Pour autant, les organisatrices de ces rendez-vous intergénérationnels et trans-inclusifs au sein des Eglises réformées réfutent fortement tout lien avec les spiritualités alternatives. Au contraire, «cette nouvelle expression en Eglise partage le message chrétien dans un cadre innovant», souligne Aurélie Netz dans Mélanges de science religieuse. «Les participantes de ces Tentes Rouges expérimentent une ritualité élaborée forte, pouvant ouvrir à un renouvellement de leur appartenance religieuse et de leur identité de femmes chrétiennes et réformées.»
«Notre souci était aussi de créer des ponts avec des personnes qui pensent que le christianisme est misogyne», complète Carolina Costa. Au sein de ces Tentes Rouges, la notion de féminin sacré est d’ailleurs revisitée dans une optique chrétienne: ici il n’est pas question d’un pouvoir qui serait propre aux femmes, mais «d’explorer la part féminine de Dieu, tout comme les récits de nos matriarches bibliques», précise encore la pasteure genevoise. Ainsi, dans une optique de «ré-harmonisation» entre le féminin et le masculin, ces soirées optent pour une liturgie résolument inclusive, soit «au nom du Dieu de tout Amour, qui est Mère et Père, Fille et Fils de tout Amour».
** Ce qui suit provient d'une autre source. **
# Folate transport and metabolism - Idiomarina loihiensis GSL 199
KEGG pathway ili04981
Organism: Idiomarina loihiensis GSL 199 (Prokaryotes > Bacteria > other Gammaproteobacteria > Idiomarina)
Class: Organismal Systems > Digestive system

Genes
K734_10590: 5-formyltetrahydrofolate cyclo-ligase [K01934; EC 6.3.3.2]
K734_02390: dihydrofolate reductase [K00287; EC 1.5.1.3]
K734_09425: glycine/serine hydroxymethyltransferase [K00600; EC 2.1.2.1]
thyA (K734_02540): thymidylate synthase [K00560; EC 2.1.1.45]
Photosynthesis > photophosphorylation > photosystem II > photosynthetic acclimation > acclimation factor activities > acclimation factor (APE)
Magnolia biondii, MapMan bin assignment (PLAZA 5.0)

Identifier: 1.1.1.5.5.2
Parent terms: is a Photosynthesis > photophosphorylation > photosystem II > photosynthetic acclimation > acclimation factor activities

Genes assigned to this bin (2):
- MBI09_g40289_MAGBIO
- MBI09_g41181_MAGBIO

Manéli Farahmand attire cependant l’attention sur le paradoxe de pareilles démarches: «En essentialisant des qualités dites féminines telles que la compassion, l’intuition ou encore la douceur, le féminin sacré peut renforcer ou produire de nouveaux stéréotypes de genre, sur fond de discours d’émancipation et de transformation intérieure.»